◆ Brief
Show every line below where "MapMan" appears.

Start of Recorded data

Pathway: Arginine and proline metabolism - Myroides sp. A21
KEGG pathway myr00330
Organism: Myroides sp. A21 (Prokaryotes > Bacteria > Bacteroidota > Myroides)
Class: Metabolism > Amino acid metabolism

[Proline metabolism (module M00972, complete in this genome)]
(1) L-Ornithine <=> L-Glutamate 5-semialdehyde. L-Ornithine + 2-Oxoglutarate <=> L-Glutamate 5-semialdehyde + L-Glutamate (R00667, EC 2.6.1.13). Catalysed by ornithine--oxo-acid transaminase: rocD (MYRA21_2879).
(2) L-Glutamate 5-semialdehyde <=> (S)-1-Pyrroline-5-carboxylate. L-Glutamate 5-semialdehyde <=> (S)-1-Pyrroline-5-carboxylate + H2O (R03314). Non-enzymatic.
(3) (S)-1-Pyrroline-5-carboxylate <=> L-Proline. L-Proline + NAD+ <=> (S)-1-Pyrroline-5-carboxylate + NADH + H+ (R01248, EC 1.5.1.2). Catalysed by pyrroline-5-carboxylate reductase: proC (MYRA21_3114). Alternatively: L-Proline + NADP+ <=> (S)-1-Pyrroline-5-carboxylate + NADPH + H+ (R01251, EC 1.5.1.2). Catalysed by pyrroline-5-carboxylate reductase: proC.
(4) L-Proline => (S)-1-Pyrroline-5-carboxylate. L-Proline + Quinone <=> (S)-1-Pyrroline-5-carboxylate + Hydroquinone (R01253, EC 1.5.5.2). Catalysed by proline dehydrogenase: MYRA21_2914.

[Polyamine biosynthesis, arginine => agmatine => putrescine => spermidine (module M00133, partly present)]
(1) L-Arginine => Agmatine. L-Arginine <=> Agmatine + CO2 (R00566, EC 4.1.1.19). Catalysed by arginine decarboxylase: speA (MYRA21_2995).
(2) Agmatine => Putrescine. Agmatine + H2O <=> Putrescine + Urea (R01157, EC 3.5.3.11). Catalysed by agmatinase: MYRA21_1883.
(3) New starting compound: S-Adenosyl-L-methionine => S-Adenosylmethioninamine. Reaction R00178. No gene of this genome is placed on this step.
(4) S-Adenosylmethioninamine + Putrescine => Spermidine. S-Adenosylmethioninamine + Putrescine <=> 5'-Methylthioadenosine + Spermidine (R01920, EC 2.5.1.16). Catalysed by spermidine synthase: MYRA21_2836.

[Further reactions]
* N4-Acetylaminobutanal => 4-Acetamidobutanoate. N4-Acetylaminobutanal + NAD+ + H2O <=> 4-Acetamidobutanoate + NADH + H+ (R05050, EC 1.2.1.3). Catalysed by aldehyde dehydrogenase (NAD+): MYRA21_2661.
* L-Glutamate 5-semialdehyde => L-Glutamate. L-Glutamate 5-semialdehyde + NADP+ + H2O <=> L-Glutamate + NADPH + H+ (R13148, EC 1.2.1.88). Catalysed by 1-pyrroline-5-carboxylate dehydrogenase: rocA (MYRA21_1601).
* 4-Aminobutyraldehyde => 4-Aminobutanoate. 4-Aminobutyraldehyde + NADP+ + H2O <=> 4-Aminobutanoate + NADPH + H+ (R01986, EC 1.2.1.3). Catalysed by aldehyde dehydrogenase (NAD+): MYRA21_2661.
* 4-Aminobutyraldehyde => 4-Aminobutanoate. 4-Aminobutyraldehyde + NAD+ + H2O <=> 4-Aminobutanoate + NADH + H+ (R02549, EC 1.2.1.3). Catalysed by aldehyde dehydrogenase (NAD+): MYRA21_2661.
* Putrescine => N-Acetylputrescine. Acetyl-CoA + Putrescine <=> CoA + N-Acetylputrescine (R01154, EC 2.3.1.57). Catalysed by diamine N-acetyltransferase: MYRA21_2284, MYRA21_2502.
* L-Glutamate 5-semialdehyde => L-Glutamate. L-Glutamate 5-semialdehyde + NAD+ + H2O <=> L-Glutamate + NADH + H+ (R00245, EC 1.2.1.88). Catalysed by 1-pyrroline-5-carboxylate dehydrogenase: rocA.
* (S)-1-Pyrroline-5-carboxylate => L-Glutamate. (S)-1-Pyrroline-5-carboxylate + NAD+ + 2 H2O <=> L-Glutamate + NADH + H+ (R00707, EC 1.2.1.88). Catalysed by 1-pyrroline-5-carboxylate dehydrogenase: rocA.
* L-1-Pyrroline-3-hydroxy-5-carboxylate => Hydroxyproline. Hydroxyproline + NAD+ <=> L-1-Pyrroline-3-hydroxy-5-carboxylate + NADH + H+ (R03291, EC 1.5.1.2). Catalysed by pyrroline-5-carboxylate reductase: proC.
* L-1-Pyrroline-3-hydroxy-5-carboxylate => Hydroxyproline. Hydroxyproline + NADP+ <=> L-1-Pyrroline-3-hydroxy-5-carboxylate + NADPH + H+ (R03293, EC 1.5.1.2). Catalysed by pyrroline-5-carboxylate reductase: proC.
* L-4-Hydroxyglutamate semialdehyde => L-erythro-4-Hydroxyglutamate. L-erythro-4-Hydroxyglutamate + NADH + H+ <=> L-4-Hydroxyglutamate semialdehyde + NAD+ + H2O (R05051, EC 1.2.1.88). Catalysed by 1-pyrroline-5-carboxylate dehydrogenase: rocA.
* L-erythro-4-Hydroxyglutamate => (4R)-4-Hydroxy-2-oxoglutarate. L-erythro-4-Hydroxyglutamate + 2-Oxoglutarate <=> (4R)-4-Hydroxy-2-oxoglutarate + L-Glutamate (R05052, EC 2.6.1.1). Catalysed by aspartate aminotransferase: MYRA21_1605, aspC (MYRA21_3729).
* L-1-Pyrroline-3-hydroxy-5-carboxylate => L-erythro-4-Hydroxyglutamate. L-1-Pyrroline-3-hydroxy-5-carboxylate + NAD+ + 2 H2O <=> L-erythro-4-Hydroxyglutamate + NADH + H+ (R04444, EC 1.2.1.88). Catalysed by 1-pyrroline-5-carboxylate dehydrogenase: rocA.
* L-1-Pyrroline-3-hydroxy-5-carboxylate => L-erythro-4-Hydroxyglutamate. L-1-Pyrroline-3-hydroxy-5-carboxylate + NADP+ + 2 H2O <=> L-erythro-4-Hydroxyglutamate + NADPH + H+ (R04445, EC 1.2.1.88). Catalysed by 1-pyrroline-5-carboxylate dehydrogenase: rocA.

[Modules complete in this genome]
* Proline degradation, proline => glutamate (M00970)
* Proline metabolism (M00972)
MapMan bin: nucleotide metabolism > salvage > nucleoside kinases > adenosine kinase
Species: Chlamydomonas reinhardtii
Database: MapMan bin assignment (MapMan 3, JGI v5.5)
Identifier: 23.3.2.1
Parent terms: is a nucleotide metabolism > salvage > nucleoside kinases

Genes assigned to this bin (1):
- CHLRE_03g204601v5 (uncharacterized protein)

End of Recorded data

◆ Finished exercise
MapMan bin: nucleotide metabolism > salvage > nucleoside kinases > adenosine kinase
Database: MapMan bin assignment (MapMan 3, JGI v5.5)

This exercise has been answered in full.